Quartet is a play by Ronald Harwood about aging opera singers.

The play, presented by Michael Codron, was first directed by Christopher Morahan at the Yvonne Arnaud Theatre in Guildford prior to its West End opening at the Albery Theatre (now the Noël Coward Theatre) on 8 September 1999 starring Sir Donald Sinden, Alec McCowen, Stephanie Cole and Angela Thorne.[1] Following a four-month run it closed on 8 January 2000.

A regional tour, June 2010 – August 2010, enjoyed success with Reggie - Michael Jayston, Wilfred - Timothy West, Jean - Susannah York, and Cecily - Gwen Taylor.[2]

Plot

The setting is a retirement home for musicians. Three elderly former opera-singers, who often worked together, are sitting out on the terrace. Reginald, played by Alec McCowen, is quietly reading a serious book, but Donald Sinden’s jovial, priapic[clarification needed] Wilfred is chuckling about sex, as he regards Cissy (Stephanie Cole), lying back and listening to music through her headphones.

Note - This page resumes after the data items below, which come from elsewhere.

14-3-3 protein gamma (gene YWHAG, UniProt P68252, BMDBP00242)

Organism: Bos taurus
Type: enzyme
General function: Involved in insulin-like growth factor receptor binding
Specific function: Adapter protein implicated in the regulation of a large spectrum of both general and specialized signaling pathways. Binds to a large number of partners, usually by recognition of a phosphoserine or phosphothreonine motif. Binding generally results in the modulation of the activity of the binding partner.

Associated metabolites:
Phosphoserine; DL-O-Phosphoserine; O-Phosphothreonine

They are about to be joined by newcomer Jean, played by Angela Thorne, who was a major star in her day and to whom Reginald was once unhappily married.

Is there any chance that these four will ever sing together again? A gala concert is about to take place at the retirement home to celebrate Verdi’s birthday. Three of the four are keen to recreate the third act quartet from Rigoletto and one isn’t. But the play eventually moves to an uncertain conclusion when they don costumes and lip-synch to their own retro recording.

Critical reaction

Writing for The Independent, Paul Taylor described the play as "an unashamed — no, shameless — vehicle for four feisty old troupers whose task is to make us laugh a little, sigh a little and cry a little as they take us into the bittersweet world of facing up to age and mortality."[3]

Charles Spencer for the Daily Telegraph wrote: "...the show's heart is in the right place and a cherishable company of senior thesps give it everything they’ve got, breathing vitality into a script that could be an inert embarrassment if performed by less accomplished players."[4]

Reviewing the play for The Spectator, Sheridan Morley concluded: "Harwood seems to have set out with something sad to say about the ravages of age on a profession which largely depends on staying young, but then to have been sidetracked into a sort of Three Tenors concert celebration without the Three Tenors. So his play doesn’t end, it just stops, and we are left with nothing more than the memory of four performances desperately trying to make bricks despite a distinct lack of straw; if Harwood has anything new to tell us about singers who have for different reasons lost their voices and yet are now going unquietly into that good night he seems, like his characters, to have abruptly and irretrievably forgotten what he was going to say. And the rest is a kind of silence."[5]

Success in Finland

The Finnish adaptation of the play (called Kvartetti in Finnish) was the most popular play in Finnish theatres during the decade of 2000-2010. The play was in the schedule of Helsinki City Theatre since the year 2002 and all shows were sold out.[citation needed]

Film adaptation

The play was adapted as a film by Harwood himself in 2012. Quartet was directed by Dustin Hoffman and the principal cast includes Dame Maggie Smith as Jean, Tom Courtenay as Reg, Pauline Collins as Cissy and Billy Connolly as Wilfred. The production was filmed at Hedsor House, Buckinghamshire.